──────── TASK MATERIAL

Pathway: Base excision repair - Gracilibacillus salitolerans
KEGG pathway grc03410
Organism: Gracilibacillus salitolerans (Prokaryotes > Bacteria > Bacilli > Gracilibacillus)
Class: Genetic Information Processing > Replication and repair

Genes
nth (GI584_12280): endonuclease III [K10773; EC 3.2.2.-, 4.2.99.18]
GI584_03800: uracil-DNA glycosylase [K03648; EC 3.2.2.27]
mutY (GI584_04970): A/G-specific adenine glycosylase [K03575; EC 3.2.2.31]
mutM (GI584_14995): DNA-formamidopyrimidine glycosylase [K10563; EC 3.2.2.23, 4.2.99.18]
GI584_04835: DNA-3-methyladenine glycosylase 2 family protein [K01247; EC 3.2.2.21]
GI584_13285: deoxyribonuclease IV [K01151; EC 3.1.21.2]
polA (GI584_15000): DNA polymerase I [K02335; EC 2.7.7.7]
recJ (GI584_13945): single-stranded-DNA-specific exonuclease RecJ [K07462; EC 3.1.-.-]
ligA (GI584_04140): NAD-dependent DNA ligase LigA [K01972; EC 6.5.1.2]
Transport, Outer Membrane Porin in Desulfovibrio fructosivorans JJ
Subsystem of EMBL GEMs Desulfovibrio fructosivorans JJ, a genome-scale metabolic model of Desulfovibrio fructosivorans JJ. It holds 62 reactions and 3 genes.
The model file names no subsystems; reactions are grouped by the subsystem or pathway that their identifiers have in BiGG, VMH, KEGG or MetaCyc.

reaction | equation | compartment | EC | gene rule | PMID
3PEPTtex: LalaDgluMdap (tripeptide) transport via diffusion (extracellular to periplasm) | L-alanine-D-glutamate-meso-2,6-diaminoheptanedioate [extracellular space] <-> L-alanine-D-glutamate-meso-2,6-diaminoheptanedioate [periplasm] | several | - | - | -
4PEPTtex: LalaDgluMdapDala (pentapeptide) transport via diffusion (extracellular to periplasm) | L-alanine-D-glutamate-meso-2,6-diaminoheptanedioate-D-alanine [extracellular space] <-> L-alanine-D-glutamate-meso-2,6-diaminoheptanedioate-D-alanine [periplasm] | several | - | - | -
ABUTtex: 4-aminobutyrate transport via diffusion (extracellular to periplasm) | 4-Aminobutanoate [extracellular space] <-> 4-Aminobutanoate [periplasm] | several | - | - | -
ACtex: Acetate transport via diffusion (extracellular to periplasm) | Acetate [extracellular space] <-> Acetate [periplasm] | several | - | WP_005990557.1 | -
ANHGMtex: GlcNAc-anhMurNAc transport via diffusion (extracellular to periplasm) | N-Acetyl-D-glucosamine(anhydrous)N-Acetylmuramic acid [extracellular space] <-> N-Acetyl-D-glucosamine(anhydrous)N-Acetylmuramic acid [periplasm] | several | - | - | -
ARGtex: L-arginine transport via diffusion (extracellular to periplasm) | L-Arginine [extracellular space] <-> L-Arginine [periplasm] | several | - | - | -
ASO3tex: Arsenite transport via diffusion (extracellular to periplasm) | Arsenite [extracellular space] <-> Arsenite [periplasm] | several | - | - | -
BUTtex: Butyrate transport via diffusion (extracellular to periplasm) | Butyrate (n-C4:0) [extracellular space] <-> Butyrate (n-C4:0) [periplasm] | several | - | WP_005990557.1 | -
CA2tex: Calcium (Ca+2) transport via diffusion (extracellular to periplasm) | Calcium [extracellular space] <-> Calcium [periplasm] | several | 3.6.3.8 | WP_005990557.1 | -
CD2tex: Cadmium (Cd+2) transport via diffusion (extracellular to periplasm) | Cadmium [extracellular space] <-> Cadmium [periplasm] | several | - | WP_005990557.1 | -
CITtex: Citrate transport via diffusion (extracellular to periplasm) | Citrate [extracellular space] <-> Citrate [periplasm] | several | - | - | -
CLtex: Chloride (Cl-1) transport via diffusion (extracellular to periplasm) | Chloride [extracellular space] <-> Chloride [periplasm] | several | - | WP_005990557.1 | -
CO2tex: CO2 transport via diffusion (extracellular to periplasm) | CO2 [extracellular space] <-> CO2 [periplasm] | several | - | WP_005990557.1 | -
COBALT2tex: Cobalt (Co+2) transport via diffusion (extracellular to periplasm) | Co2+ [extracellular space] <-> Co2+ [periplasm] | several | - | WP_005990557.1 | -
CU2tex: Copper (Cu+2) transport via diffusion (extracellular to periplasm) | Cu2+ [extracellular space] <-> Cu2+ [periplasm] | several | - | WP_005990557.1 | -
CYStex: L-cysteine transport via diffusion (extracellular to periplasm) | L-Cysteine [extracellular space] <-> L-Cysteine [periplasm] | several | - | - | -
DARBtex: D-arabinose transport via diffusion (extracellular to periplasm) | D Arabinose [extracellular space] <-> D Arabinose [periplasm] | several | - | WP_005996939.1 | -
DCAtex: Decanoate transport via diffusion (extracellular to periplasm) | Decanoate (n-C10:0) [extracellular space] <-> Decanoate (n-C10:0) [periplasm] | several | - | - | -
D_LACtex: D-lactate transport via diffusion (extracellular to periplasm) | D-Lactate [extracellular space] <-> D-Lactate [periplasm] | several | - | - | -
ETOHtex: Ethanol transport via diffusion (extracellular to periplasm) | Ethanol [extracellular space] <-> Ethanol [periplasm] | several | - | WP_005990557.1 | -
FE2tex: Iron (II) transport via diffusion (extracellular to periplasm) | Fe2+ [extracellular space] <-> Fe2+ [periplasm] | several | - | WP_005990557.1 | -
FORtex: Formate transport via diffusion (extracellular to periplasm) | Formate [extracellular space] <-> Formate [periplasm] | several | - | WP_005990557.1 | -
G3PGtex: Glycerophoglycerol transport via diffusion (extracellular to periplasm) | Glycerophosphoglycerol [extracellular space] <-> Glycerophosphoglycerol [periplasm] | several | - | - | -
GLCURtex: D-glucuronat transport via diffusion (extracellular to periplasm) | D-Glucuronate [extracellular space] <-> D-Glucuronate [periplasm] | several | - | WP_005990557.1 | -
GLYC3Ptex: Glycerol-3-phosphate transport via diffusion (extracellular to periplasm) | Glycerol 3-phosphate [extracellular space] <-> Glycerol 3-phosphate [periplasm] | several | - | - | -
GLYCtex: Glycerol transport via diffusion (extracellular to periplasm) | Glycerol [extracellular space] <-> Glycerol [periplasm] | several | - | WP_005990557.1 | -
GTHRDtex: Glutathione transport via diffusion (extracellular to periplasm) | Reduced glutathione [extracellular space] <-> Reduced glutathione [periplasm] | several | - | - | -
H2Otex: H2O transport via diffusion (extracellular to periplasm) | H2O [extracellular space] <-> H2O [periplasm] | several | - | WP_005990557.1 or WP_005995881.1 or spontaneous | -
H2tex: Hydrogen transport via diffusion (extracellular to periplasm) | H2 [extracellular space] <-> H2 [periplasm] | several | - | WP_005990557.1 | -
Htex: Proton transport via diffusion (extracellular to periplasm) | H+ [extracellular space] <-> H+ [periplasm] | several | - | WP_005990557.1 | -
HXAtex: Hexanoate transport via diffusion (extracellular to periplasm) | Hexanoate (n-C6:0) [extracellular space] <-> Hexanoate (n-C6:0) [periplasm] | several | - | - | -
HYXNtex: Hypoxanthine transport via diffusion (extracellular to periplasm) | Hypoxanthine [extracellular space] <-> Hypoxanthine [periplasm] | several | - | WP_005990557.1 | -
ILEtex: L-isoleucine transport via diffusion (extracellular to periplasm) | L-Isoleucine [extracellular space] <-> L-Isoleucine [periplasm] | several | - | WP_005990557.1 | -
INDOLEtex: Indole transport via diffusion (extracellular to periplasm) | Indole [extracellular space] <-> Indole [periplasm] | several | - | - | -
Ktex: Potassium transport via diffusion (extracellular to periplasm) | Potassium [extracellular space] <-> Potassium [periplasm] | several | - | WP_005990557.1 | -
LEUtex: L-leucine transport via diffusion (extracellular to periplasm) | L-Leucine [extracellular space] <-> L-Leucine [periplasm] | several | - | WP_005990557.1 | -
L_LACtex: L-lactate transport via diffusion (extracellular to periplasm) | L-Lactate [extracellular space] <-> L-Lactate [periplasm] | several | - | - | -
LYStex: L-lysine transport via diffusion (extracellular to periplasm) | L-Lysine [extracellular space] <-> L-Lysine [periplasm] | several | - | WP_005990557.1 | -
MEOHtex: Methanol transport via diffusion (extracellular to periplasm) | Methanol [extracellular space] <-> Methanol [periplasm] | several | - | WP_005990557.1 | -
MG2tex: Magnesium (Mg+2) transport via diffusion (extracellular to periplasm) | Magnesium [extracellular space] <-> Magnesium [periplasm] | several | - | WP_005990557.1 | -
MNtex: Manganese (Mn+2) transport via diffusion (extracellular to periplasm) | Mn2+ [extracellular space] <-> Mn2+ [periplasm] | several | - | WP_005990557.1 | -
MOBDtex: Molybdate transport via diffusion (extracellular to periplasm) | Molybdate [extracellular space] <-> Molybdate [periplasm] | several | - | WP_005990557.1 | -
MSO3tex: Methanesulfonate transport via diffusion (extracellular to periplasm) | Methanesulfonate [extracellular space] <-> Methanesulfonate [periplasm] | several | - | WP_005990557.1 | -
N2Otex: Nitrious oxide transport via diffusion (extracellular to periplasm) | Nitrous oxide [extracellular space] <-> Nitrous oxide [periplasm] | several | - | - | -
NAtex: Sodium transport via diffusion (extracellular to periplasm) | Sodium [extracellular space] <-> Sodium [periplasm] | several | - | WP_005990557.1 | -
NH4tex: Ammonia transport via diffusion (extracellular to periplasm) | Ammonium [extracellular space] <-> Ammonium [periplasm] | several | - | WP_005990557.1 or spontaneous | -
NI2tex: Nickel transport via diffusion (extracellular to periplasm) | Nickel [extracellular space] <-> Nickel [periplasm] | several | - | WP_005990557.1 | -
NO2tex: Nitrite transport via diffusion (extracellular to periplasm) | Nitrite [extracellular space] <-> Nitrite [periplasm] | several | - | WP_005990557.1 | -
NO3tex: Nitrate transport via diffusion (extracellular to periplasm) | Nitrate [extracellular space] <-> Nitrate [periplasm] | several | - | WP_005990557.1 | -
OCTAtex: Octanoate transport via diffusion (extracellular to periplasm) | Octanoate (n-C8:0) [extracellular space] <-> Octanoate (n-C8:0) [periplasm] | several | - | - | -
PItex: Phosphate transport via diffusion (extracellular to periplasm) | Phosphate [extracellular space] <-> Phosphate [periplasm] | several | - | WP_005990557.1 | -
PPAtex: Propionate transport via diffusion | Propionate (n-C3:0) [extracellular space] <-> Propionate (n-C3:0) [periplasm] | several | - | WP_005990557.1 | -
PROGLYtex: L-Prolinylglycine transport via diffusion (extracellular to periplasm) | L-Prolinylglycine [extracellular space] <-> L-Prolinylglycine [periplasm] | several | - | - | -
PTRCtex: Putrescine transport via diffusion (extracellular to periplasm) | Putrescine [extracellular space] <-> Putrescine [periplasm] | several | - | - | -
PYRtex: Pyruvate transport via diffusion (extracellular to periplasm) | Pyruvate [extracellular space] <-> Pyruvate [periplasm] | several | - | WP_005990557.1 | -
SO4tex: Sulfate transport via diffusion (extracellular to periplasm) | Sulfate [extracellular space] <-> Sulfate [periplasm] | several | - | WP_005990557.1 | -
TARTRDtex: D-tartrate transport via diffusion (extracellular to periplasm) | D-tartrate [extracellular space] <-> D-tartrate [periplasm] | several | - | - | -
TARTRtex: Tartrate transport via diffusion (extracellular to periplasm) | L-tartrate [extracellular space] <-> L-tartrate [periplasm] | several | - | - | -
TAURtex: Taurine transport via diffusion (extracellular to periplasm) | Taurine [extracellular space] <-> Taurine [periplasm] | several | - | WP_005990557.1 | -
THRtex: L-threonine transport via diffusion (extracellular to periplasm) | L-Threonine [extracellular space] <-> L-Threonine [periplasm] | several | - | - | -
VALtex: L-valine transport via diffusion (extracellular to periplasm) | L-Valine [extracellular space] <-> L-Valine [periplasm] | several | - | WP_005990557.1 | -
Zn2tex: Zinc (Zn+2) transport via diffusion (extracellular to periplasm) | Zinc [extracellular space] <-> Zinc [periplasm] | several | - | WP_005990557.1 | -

────────────────

ABOUT THIS EXERCISE:
Return from the data every line that holds "fructosivorans".

EXERCISE OUTPUT:
Transport, Outer Membrane Porin in Desulfovibrio fructosivorans JJ
Subsystem of EMBL GEMs Desulfovibrio fructosivorans JJ, a genome-scale metabolic model of Desulfovibrio fructosivorans JJ. It holds 62 reactions and 3 genes.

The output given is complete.